Auch das ist eine Parallele zu den Ereignissen in England: Die Geschichte des Jugendprotests in Köln-Kalk dokumentiert, wie wenig die Linke zu den Konflikten des Alltags zu sagen hat. Spontane Empathie ist eine Seltenheit geworden, ein Verständnis dafür, wie sich Rassismus und soziale Fragen im Alltag mischen, existiert allenfalls theoretisch. Weil viele Linke sich daran gewöhnt haben, sich selbst nicht als Teil der Gesellschaft zu sehen, sondern sich lieber als ihr Gegner in Szene setzen, sind ihnen Forderungen nach Anerkennung und Inklusion suspekt. Doch wenn Linke Desinteresse demonstrieren, weshalb sollte man mit ihnen sprechen, anstatt mit Gangs oder religiösen Kräften?
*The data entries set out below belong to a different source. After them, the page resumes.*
  (S)-3-Methyl-2-oxopentanoic acid <=> L-Isoleucine. L-Isoleucine + 2-Oxoglutarate <=> (S)-3-Methyl-2-oxopentanoic acid + L-Glutamate (R02199, EC 2.6.1.42). Catalysed by branched-chain amino acid aminotransferase: 132733840.
  L-Glutamate <=> L-Glutamyl-tRNA(Glu). tRNA(Glu) + L-Glutamate + ATP <=> L-Glutamyl-tRNA(Glu) + Diphosphate + AMP (R05578, EC 6.1.1.17). Catalysed by glutamyl-tRNA synthetase: 132728682, 132747554; bifunctional glutamyl/prolyl-tRNA synthetase: 132736485.
  Riboflavin <=> FMN. ATP + Riboflavin <=> ADP + FMN (R00549, EC 2.7.1.26). Catalysed by riboflavin kinase: 132721775, 132755277.
  FMN <=> FAD. ATP + FMN <=> Diphosphate + FAD (R00161, EC 2.7.7.2). Catalysed by FAD synthetase: 132713164, 132741770.
  4-Hydroxybenzoate + all-trans-Polyprenyl diphosphate <=> 4-Hydroxy-3-polyprenylbenzoate. all-trans-Polyprenyl diphosphate + 4-Hydroxybenzoate <=> 4-Hydroxy-3-polyprenylbenzoate + Diphosphate (R05000, EC 2.5.1.39). Catalysed by 4-hydroxybenzoate polyprenyltransferase: 132721764, 132737698, 132740246.
  2-Methoxy-6-all-trans-polyprenyl-1,4-benzoquinol <=> 5-Methoxy-2-methyl-3-(all-trans-polyprenyl)benzene-1,4-diol. S-Adenosyl-L-methionine + 2-Methoxy-6-all-trans-polyprenyl-1,4-benzoquinol <=> S-Adenosyl-L-homocysteine + 5-Methoxy-2-methyl-3-(all-trans-polyprenyl)benzene-1,4-diol (R09737, EC 2.1.1.201). Catalysed by 2-methoxy-6-polyprenyl-1,4-benzoquinol methylase: 132755031.
  (22S)-22-Hydroxycampest-4-en-3-one <=> 22alpha-Hydroxy-5alpha-campestan-3-one. (22S)-22-Hydroxycampest-4-en-3-one + NADPH + H+ <=> 22alpha-Hydroxy-5alpha-campestan-3-one + NADP+ (R07447, EC 1.3.1.22). Catalysed by steroid 5-alpha-reductase: 132760109.
  D-Fructose 6-phosphate <=> D-Mannose 6-phosphate. D-Mannose 6-phosphate <=> D-Fructose 6-phosphate (R00772, EC 5.3.1.8). Catalysed by mannose-6-phosphate isomerase: 132724783.
  D-Mannose 6-phosphate <=> D-Mannose 1-phosphate (R01818, EC 5.4.2.8). Catalysed by phosphomannomutase: 132758278.
  D-Mannose 1-phosphate <=> GDP-mannose. GTP + D-Mannose 1-phosphate <=> Diphosphate + GDP-mannose (R00885, EC 2.7.7.13). Catalysed by mannose-1-phosphate guanylyltransferase: 132720793, 132738691, 132750330.
  L-Galactose <=> L-Galactono-1,4-lactone. L-Galactose + NAD+ <=> L-Galactono-1,4-lactone + NADH + H+ (R07675, EC 1.1.1.122). Catalysed by D-threo-aldose 1-dehydrogenase: 132756522.
  4-(Cytidine 5'-diphospho)-2-C-methyl-D-erythritol <=> 2-Phospho-4-(cytidine 5'-diphospho)-2-C-methyl-D-erythritol. 4-(Cytidine 5'-diphospho)-2-C-methyl-D-erythritol + ATP <=> 2-Phospho-4-(cytidine 5'-diphospho)-2-C-methyl-D-erythritol + ADP (R05634, EC 2.7.1.148). Catalysed by 4-diphosphocytidyl-2-C-methyl-D-erythritol kinase: 132719700.
  L-Methionine <=> S-Adenosyl-L-methionine. Orthophosphate + Diphosphate + S-Adenosyl-L-methionine <=> ATP + L-Methionine + H2O (R00177, EC 2.5.1.6). Catalysed by S-adenosylmethionine synthetase: 132732546, 132755138.
  meso-2,6-Diaminoheptanedioate <=> L-Lysine. meso-2,6-Diaminoheptanedioate <=> L-Lysine + CO2 (R00451, EC 4.1.1.20). Catalysed by diaminopimelate decarboxylase: 132725567.
  Phosphoenolpyruvate <=> 3-Phosphonopyruvate (R00661, EC 5.4.2.9). Catalysed by phosphoenolpyruvate phosphomutase: 132747811.
  3-Phosphonopyruvate <=> Phosphonoacetaldehyde. 3-Phosphonopyruvate <=> Phosphonoacetaldehyde + CO2 (R04053, EC 4.1.1.82). Catalysed by phosphonopyruvate decarboxylase: 132722180.
  L-Tryptophan <=> Tryptamine. L-Tryptophan <=> Tryptamine + CO2 (R00685, EC 4.1.1.105, 4.1.1.28). Catalysed by aromatic-L-amino-acid/L-tryptophan decarboxylase: 132724169.
  Amylose <=> Starch (R02110, EC 2.4.1.18). Catalysed by 1,4-alpha-glucan branching enzyme: 132743442.
  L-Aspartate <=> beta-Alanine. L-Aspartate <=> beta-Alanine + CO2 (R00489, EC 4.1.1.11, 4.1.1.15). Catalysed by glutamate decarboxylase: 132734267, 132758223; sulfinoalanine decarboxylase / aspartate 1-decarboxylase: 132715593, 132735581, 132735582, 132747298, 132747396, 132754052.
  Phenylpyruvate <=> L-Phenylalanine. L-Phenylalanine + 2-Oxoglutarate <=> Phenylpyruvate + L-Glutamate (R00694, EC 2.6.1.1, 2.6.1.5). Catalysed by tyrosine aminotransferase: 132713482; aspartate aminotransferase, cytoplasmic: 132725025, 132753655; aspartate aminotransferase, mitochondrial: 132743486.
  O-Acetyl-L-serine + Hydrogen sulfide <=> L-Cysteine. O-Acetyl-L-serine + Hydrogen sulfide <=> L-Cysteine + Acetate (R00897, EC 2.5.1.47). Catalysed by cysteine synthase: 132737677.
  24-Methylenecholesterol <=> 24-epi-Campesterol. 24-Methylenecholesterol + NADPH + H+ <=> 24-epi-Campesterol + NADP+ (R11096, EC 1.3.1.-). Catalysed by Delta24-sterol reductase: 132743352.
  Campest-4-en-3-one <=> 5alpha-Campestan-3-one. Campest-4-en-3-one + NADPH + H+ <=> 5alpha-Campestan-3-one + NADP+ (R07429, EC 1.3.1.22). Catalysed by steroid 5-alpha-reductase: 132760109.
- 2 H+ + 2 Reduced ferredoxin ⇌ 2 Oxidized ferredoxin + Hydrogen in the cytosol. hydrogen ferredoxin oxidoreductase (EC 1.12.7.2, 1.12.99.-), encoded by (Latilactobacillus_curvatus_ELA214002__testmultiplegenomes.RAST.CDS.452 or Latilactobacillus_curvatus_ELA214002__testmultiplegenomes.RAST.CDS.1530) or Latilactobacillus_curvatus_ELA214002__testmultiplegenomes.RAST.CDS.98 or Latilactobacillus_curvatus_ELA214002__testmultiplegenomes.RAST.CDS.97.
- H2O + Oxidized thioredoxin + peptmet_L ⇌ Reduced thioredoxin + peptmetox_L in the cytosol. peptide methionine thioredoxin disulfide S oxidoreductase (EC 1.8.4.12), encoded by Latilactobacillus_curvatus_ELA214002__testmultiplegenomes.RAST.CDS.1274.
- H2O + L-Methionine + Oxidized thioredoxin ⇌ Reduced thioredoxin + L-methionine-R-sulfoxide in the cytosol. L methionine thioredoxin disulfide S oxidoreductase L methionine R S oxide forming (EC 1.8.4.14), encoded by Latilactobacillus_curvatus_ELA214002__testmultiplegenomes.RAST.CDS.1311.
- H2O + N-Acetyl-D-glucosamine(anhydrous)N-Acetylmuramyl-tripeptide ⇌ L-alanine-D-glutamate-meso-2,6-diaminoheptanedioate + N-Acetyl-D-glucosamine(anhydrous)N-Acetylmuramic acid in the cytosol. N Acetyl D glucosamineanhydrousN Acetylmuramyl tripeptide amidase periplasm, encoded by Latilactobacillus_curvatus_ELA214002__testmultiplegenomes.RAST.CDS.1771 or Latilactobacillus_curvatus_ELA214002__testmultiplegenomes.RAST.CDS.1277.
218. phosphatidylglycerophosphate transport via ABC system (n-C16:0, periplasm) (PGP160abcpp)
   ATP [cytosol] + H2O [cytosol] + Phosphatidylglycerophosphate (dihexadecanoyl, n-C16:0) [cytosol] → ADP [cytosol] + H+ [cytosol] + Phosphatidylglycerophosphate (dihexadecanoyl, n-C16:0) [periplasm] + Phosphate [cytosol]
   Genes: ECW_m1024

219. phosphatidylglycerophosphate transport via ABC system (n-C16:1, periplasm) (PGP161abcpp)
   ATP [cytosol] + H2O [cytosol] + Phosphatidylglycerophosphate (dihexadec-9-enoyl, n-C16:1) [cytosol] → ADP [cytosol] + H+ [cytosol] + Phosphatidylglycerophosphate (dihexadec-9-enoyl, n-C16:1) [periplasm] + Phosphate [cytosol]
   Genes: ECW_m1024

220. phosphatidylglycerophosphate transport via ABC system (n-C18:0, periplasm) (PGP180abcpp)
   ATP [cytosol] + H2O [cytosol] + Phosphatidylglycerophosphate (dioctadecanoyl, n-C18:0) [cytosol] → ADP [cytosol] + H+ [cytosol] + Phosphatidylglycerophosphate (dioctadecanoyl, n-C18:0) [periplasm] + Phosphate [cytosol]
   Genes: ECW_m1024

221. phosphatidylglycerophosphate transport via ABC system (n-C18:1, periplasm) (PGP181abcpp)
   ATP [cytosol] + H2O [cytosol] + Phosphatidylglycerophosphate (dioctadec-11-enoyl, n-C18:1) [cytosol] → ADP [cytosol] + H+ [cytosol] + Phosphatidylglycerophosphate (dioctadec-11-enoyl, n-C18:1) [periplasm] + Phosphate [cytosol]
   Genes: ECW_m1024

222. L-phenylalanine reversible transport via proton symport (periplasm) (PHEt2rpp)
   H+ [periplasm] + L-Phenylalanine [periplasm] ⇌ H+ [cytosol] + L-Phenylalanine [cytosol]
   Genes: ECW_m1600 or ECW_m0109 or ECW_m0628

223. Pantothenate sodium symporter (periplasm) (PNTOt4pp)
   Sodium [periplasm] + (R)-Pantothenate [periplasm] → Sodium [cytosol] + (R)-Pantothenate [cytosol]
   Genes: ECW_m3524

224. propanal transport via channel (periplasm) (PPALtpp)
   Propanal [cytosol] ⇌ Propanal [periplasm]

225. Na+/Propionate symporter (periplasm) (PPAt4pp)
   Sodium [periplasm] + Propionate (n-C3:0) [periplasm] → Sodium [cytosol] + Propionate (n-C3:0) [cytosol]
   Genes: ECW_m1126

226. 3-phenylpropionate transport via proton symport, reversible (periplasm) (PPPNt2rpp)
   H+ [periplasm] + Phenylpropanoate [periplasm] ⇌ H+ [cytosol] + Phenylpropanoate [cytosol]
   Genes: ECW_m2762

227. L-Prolinylglycine (Pro-Gly) transport via ABC system (periplasm) (PROGLYabcpp)
   ATP [cytosol] + H2O [cytosol] + L-Prolinylglycine [periplasm] → ADP [cytosol] + H+ [cytosol] + Phosphate [cytosol] + L-Prolinylglycine [cytosol]
   Genes: ECW_m3810 and ECW_m3809 and ECW_m3808 and ECW_m3807 and ECW_m3806

228. L-proline transport via ABC system (periplasm) (PROabcpp)
   ATP [cytosol] + H2O [cytosol] + L-Proline [periplasm] → ADP [cytosol] + H+ [cytosol] + Phosphate [cytosol] + L-Proline [cytosol]
   Genes: ECW_m2874 and ECW_m2875 and ECW_m2876

229. L-proline reversible transport via proton symport (periplasm) (PROt2rpp)
   H+ [periplasm] + L-Proline [periplasm] ⇌ H+ [cytosol] + L-Proline [cytosol]
   Genes: ECW_m4471

230. Na+/Proline-L symporter (periplasm) (PROt4pp)
   Sodium [periplasm] + L-Proline [periplasm] → Sodium [cytosol] + L-Proline [cytosol]
   Genes: ECW_m1126

231. psicoselysine transport via proton symport (periplasm) (PSCLYSt2pp)
   H+ [periplasm] + psicoselysine [periplasm] → H+ [cytosol] + psicoselysine [cytosol]
   Genes: ECW_m3626

232. putrescine transport via ABC system (periplasm) (PTRCabcpp), EC 3.6.3.31
   ATP [cytosol] + H2O [cytosol] + Putrescine [periplasm] → ADP [cytosol] + H+ [cytosol] + Phosphate [cytosol] + Putrescine [cytosol]
   Genes: (ECW_m0962 and ECW_m0963 and ECW_m0964 and ECW_m0965) or (ECW_m1234 and ECW_m1233 and ECW_m1232 and ECW_m1231) or (ECW_m1568 and ECW_m1569 and ECW_m1570 and ECW_m1571)
175. Phospholipase A1 (phosphatidylglycerol, n-C12:0) (periplasm)
   Phosphatidylglycerol (didodecanoyl, n-C12:0) + water → 2-Acyl-sn-glycero-3-phosphoglycerol (n-C12:0) + dodecanoate + hydron  (periplasm)
   Genes: HKJMPFOO_03755

176. Phospholipase A2 (phosphatidylglycerol, n-C12:0) (periplasm)
   Phosphatidylglycerol (didodecanoyl, n-C12:0) + water → 1-Acyl-sn-glycero-3-phosphoglycerol (n-C12:0) + dodecanoate + hydron  (periplasm)
   Genes: HKJMPFOO_03755

177. Lysophospholipase L1 (2-acylglycerophosphoglycerol, n-C12:0) (periplasm)
   1-Acyl-sn-glycero-3-phosphoglycerol (n-C12:0) + water → dodecanoate + sn-glycero-3-phosphoglycerol(1-) + hydron  (periplasm)
   Genes: HKJMPFOO_00378

178. Cardiolipin synthase (periplasmic, n-C16:0)
   2 Phosphatidylglycerol (dihexadecanoyl, n-C16:0) ⇌ Cardiolipin (tetrahexadecanoyl, n-C16:0) + glycerol  (periplasm)
   Genes: HKJMPFOO_00670 or HKJMPFOO_01160

179. Cardiolipin hydrolase (periplasm, n-C16:0)
   Cardiolipin (tetrahexadecanoyl, n-C16:0) + water → Phosphatidylglycerol (dihexadecanoyl, n-C16:0) + hydron + 1,2-dihexadecanoyl-sn-glycerol-3-phosphate(2-)  (periplasm)

180. Phospholipase A2 (phosphatidylglycerol, n-C16:0) (periplasm)
   Phosphatidylglycerol (dihexadecanoyl, n-C16:0) + water → 1-hexadecanoyl-sn-glycero-3-phospho-(1'-sn-glycerol)(1-) + hydron + hexadecanoate  (periplasm)
   Genes: HKJMPFOO_03755

181. Lysophospholipase L1 (2-acylglycerophosphoglycerol, n-C16:0) (periplasm)
   1-hexadecanoyl-sn-glycero-3-phospho-(1'-sn-glycerol)(1-) + water → sn-glycero-3-phosphoglycerol(1-) + hydron + hexadecanoate  (periplasm)
   Genes: HKJMPFOO_00378

182. Phospholipase A1 (phosphatidylglycerol, n-C16:0) (periplasm)
   Phosphatidylglycerol (dihexadecanoyl, n-C16:0) + water → 2-Acyl-sn-glycero-3-phosphoglycerol (n-C16:0) + hydron + hexadecanoate  (periplasm)
   Genes: HKJMPFOO_03755

183. Phosphatidate phosphatase (periplasmic, n-C16:0), EC 3.1.3.4
   water + 1,2-dihexadecanoyl-sn-glycerol-3-phosphate(2-) → 1,2-dipalmitoyl-sn-glycerol + hydrogenphosphate  (periplasm)
   Genes: HKJMPFOO_01206

184. Phospholipase A2 (phosphatidate, n-C16:0) (periplasm), EC 3.1.1.4
   water + 1,2-dihexadecanoyl-sn-glycerol-3-phosphate(2-) → 1-palmitoyl-sn-glycerol 3-phosphate(2-) + hydron + hexadecanoate  (periplasm)
   Genes: HKJMPFOO_03755

185. Lysophospholipase L1 (2-acylglycerophosphotidate, n-C16:0) (periplasm), EC 3.1.1.5
   1-palmitoyl-sn-glycerol 3-phosphate(2-) + water → sn-glycerol 3-phosphate(2-) + hydron + hexadecanoate  (periplasm)
   Genes: HKJMPFOO_00378

186. Phospholipase A1 (phosphatidate, n-C16:0) (periplasm)
   water + 1,2-dihexadecanoyl-sn-glycerol-3-phosphate(2-) → 2-hexadecanoyl-sn-glycerol 3-phosphate + hexadecanoate  (periplasm)
   Genes: HKJMPFOO_03755

187. Cardiolipin synthase (periplasmic, n-C16:1)
   2 Phosphatidylglycerol (dihexadec-9-enoyl, n-C16:1) ⇌ Cardiolipin (tetrahexadec-9-enoyl, n-C16:1) + glycerol  (periplasm)
   Genes: HKJMPFOO_01160 or HKJMPFOO_00670

188. Cardiolipin hydrolase (periplasm, n-C16:1)
   Cardiolipin (tetrahexadec-9-enoyl, n-C16:1) + water → 1,2-dihexadec-9-enoyl-sn-glycerol 3-phosphate + Phosphatidylglycerol (dihexadec-9-enoyl, n-C16:1) + hydron  (periplasm)

189. Phosphatidate phosphatase (periplasmic, n-C16:1)
   1,2-dihexadec-9-enoyl-sn-glycerol 3-phosphate + water → 1,2-di-palmitoleoyl-2-sn-glycerol + hydrogenphosphate  (periplasm)
   Genes: HKJMPFOO_01206

190. Phospholipase A2 (phosphatidate, n-C16:1) (periplasm)
   1,2-dihexadec-9-enoyl-sn-glycerol 3-phosphate + water → 1-hexadec-9-enoyl-sn-glycerol 3-phosphate + hydron + palmitoleate  (periplasm)
   Genes: HKJMPFOO_03755

191. Lysophospholipase L1 (2-acylglycerophosphotidate, n-C16:1) (periplasm)
   1-hexadec-9-enoyl-sn-glycerol 3-phosphate + water → sn-glycerol 3-phosphate(2-) + hydron + palmitoleate  (periplasm)
   Genes: HKJMPFOO_00378

192. Phospholipase A1 (phosphatidate, n-C16:1) (periplasm)
   1,2-dihexadec-9-enoyl-sn-glycerol 3-phosphate + water → 2-hexadec-9-enoyl-sn-glycerol 3-phosphate + palmitoleate  (periplasm)
   Genes: HKJMPFOO_03755

193. Phospholipase A1 (phosphatidylglycerol, n-C16:1) (periplasm)
   Phosphatidylglycerol (dihexadec-9-enoyl, n-C16:1) + water → 2-Acyl-sn-glycero-3-phosphoglycerol (n-C16:1) + hydron + palmitoleate  (periplasm)
   Genes: HKJMPFOO_03755

194. Phospholipase A2 (phosphatidylglycerol, n-C16:1) (periplasm)
   Phosphatidylglycerol (dihexadec-9-enoyl, n-C16:1) + water → 1-Acyl-sn-glycero-3-phosphoglycerol (n-C16:1) + hydron + palmitoleate  (periplasm)
   Genes: HKJMPFOO_03755

195. Lysophospholipase L1 (2-acylglycerophosphoglycerol, n-C16:1) (periplasm)
   1-Acyl-sn-glycero-3-phosphoglycerol (n-C16:1) + water → sn-glycero-3-phosphoglycerol(1-) + hydron + palmitoleate  (periplasm)
   Genes: HKJMPFOO_00378

196. Cardiolipin synthase (periplasmic, n-C14:0)
   2 Phosphatidylglycerol (ditetradecanoyl, n-C14:0) ⇌ Cardiolipin (tetratetradecanoyl, n-C14:0) + glycerol  (periplasm)
   Genes: HKJMPFOO_01160 or HKJMPFOO_00670

197. Cardiolipin hydrolase (periplasm, n-C14:0)
   Cardiolipin (tetratetradecanoyl, n-C14:0) + water → Phosphatidylglycerol (ditetradecanoyl, n-C14:0) + hydron + 1,2-dimyrsitoylphosphatidate(2-)  (periplasm)

198. Phosphatidate phosphatase (periplasmic, n-C14:0)
   water + 1,2-dimyrsitoylphosphatidate(2-) → 1,2 ditetradecanoylglycerol + hydrogenphosphate  (periplasm)
   Genes: HKJMPFOO_01206

199. Phospholipase A2 (phosphatidate, n-C14:0) (periplasm)
   water + 1,2-dimyrsitoylphosphatidate(2-) → 1-tetradecanoyl-sn-glycerol 3-phosphate + hydron + tetradecanoate  (periplasm)
   Genes: HKJMPFOO_03755

200. Lysophospholipase L1 (2-acylglycerophosphotidate, n-C14:0) (periplasm)
   1-tetradecanoyl-sn-glycerol 3-phosphate + water → sn-glycerol 3-phosphate(2-) + hydron + tetradecanoate  (periplasm)
   Genes: HKJMPFOO_00378

201. Phospholipase A1 (phosphatidate, n-C14:0) (periplasm)
   water + 1,2-dimyrsitoylphosphatidate(2-) → 2-tetradecanoyl-sn-glycerol 3-phosphate + tetradecanoate  (periplasm)
   Genes: HKJMPFOO_03755

202. Cardiolipin synthase (periplasmic, n-C14:1)
   2 Phosphatidylglycerol (ditetradec-7-enoyl, n-C14:1) ⇌ Cardiolipin (tetratetradec-7-enoyl, n-C14:1) + glycerol  (periplasm)
   Genes: HKJMPFOO_01160 or HKJMPFOO_00670

203. Cardiolipin hydrolase (periplasm, n-C14:1)
   Cardiolipin (tetratetradec-7-enoyl, n-C14:1) + water → 1,2-ditetradec-7-enoyl-sn-glycerol 3-phosphate + Phosphatidylglycerol (ditetradec-7-enoyl, n-C14:1) + hydron  (periplasm)

204. Phosphatidate phosphatase (periplasmic, n-C14:1)
   1,2-ditetradec-7-enoyl-sn-glycerol 3-phosphate + water → 1,2-di-(7Z-tetradecenoyl)-sn-glycerol + hydrogenphosphate  (periplasm)
   Genes: HKJMPFOO_01206

205. Phospholipase A2 (phosphatidate, n-C14:1) (periplasm)
   1,2-ditetradec-7-enoyl-sn-glycerol 3-phosphate + water → 1-tetradec-7-enoyl-sn-glycerol 3-phosphate + hydron + myristoleate  (periplasm)
   Genes: HKJMPFOO_03755

206. Lysophospholipase L1 (2-acylglycerophosphotidate, n-C14:1) (periplasm)
   1-tetradec-7-enoyl-sn-glycerol 3-phosphate + water → sn-glycerol 3-phosphate(2-) + hydron + myristoleate  (periplasm)
   Genes: HKJMPFOO_00378

207. Phospholipase A1 (phosphatidate, n-C14:1) (periplasm)
   1,2-ditetradec-7-enoyl-sn-glycerol 3-phosphate + water → 2-tetradec-7-enoyl-sn-glycerol 3-phosphate + myristoleate  (periplasm)
   Genes: HKJMPFOO_03755

208. Phospholipase A1 (phosphatidylglycerol, n-C14:1) (periplasm)
   Phosphatidylglycerol (ditetradec-7-enoyl, n-C14:1) + water → 2-Acyl-sn-glycero-3-phosphoglycerol (n-C14:1) + hydron + myristoleate  (periplasm)
   Genes: HKJMPFOO_03755

209. Phospholipase A2 (phosphatidylglycerol, n-C14:1) (periplasm)
   Phosphatidylglycerol (ditetradec-7-enoyl, n-C14:1) + water → 1-Acyl-sn-glycero-3-phosphoglycerol (n-C14:1) + hydron + myristoleate  (periplasm)
   Genes: HKJMPFOO_03755

210. Lysophospholipase L1 (2-acylglycerophosphoglycerol, n-C14:1) (periplasm)
   1-Acyl-sn-glycero-3-phosphoglycerol (n-C14:1) + water → sn-glycero-3-phosphoglycerol(1-) + hydron + myristoleate  (periplasm)
   Genes: HKJMPFOO_00378

211. Phosphatidylglycerol phosphate phosphatase (periplasm, n-C14:1)
   Phosphatidylglycerophosphate (ditetradec-7-enoyl, n-C14:1) + water → Phosphatidylglycerol (ditetradec-7-enoyl, n-C14:1) + hydrogenphosphate  (periplasm)
   Genes: HKJMPFOO_00302 or HKJMPFOO_01206

212. Phosphatidylglycerol phosphate phosphatase (periplasm, n-C16:0)
   Phosphatidylglycerophosphate (dihexadecanoyl, n-C16:0) + water → Phosphatidylglycerol (dihexadecanoyl, n-C16:0) + hydrogenphosphate  (periplasm)
   Genes: HKJMPFOO_00302 or HKJMPFOO_01206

"Die meisten Linken haben es verlernt, ihre Nachbarn als Nachbarn zu begreifen", meint auch Michael Barg, "als Leute, mit denen sie zusammenleben und für deren Probleme sie sich interessieren. Höchstens fällt ihnen noch ein, ein Flugblatt zu verteilen, auf dem steht, wie man die Gesellschaft eigentlich kritisieren sollte. Aber darum geht es nicht, die Jugendlichen haben um Würde und Anerkennung gekämpft. In so einem Moment kannst du dich nicht hinter einem Flugblatt verstecken, sondern du musst dort hingehen, dabei sein - und dann mit den Leuten reden."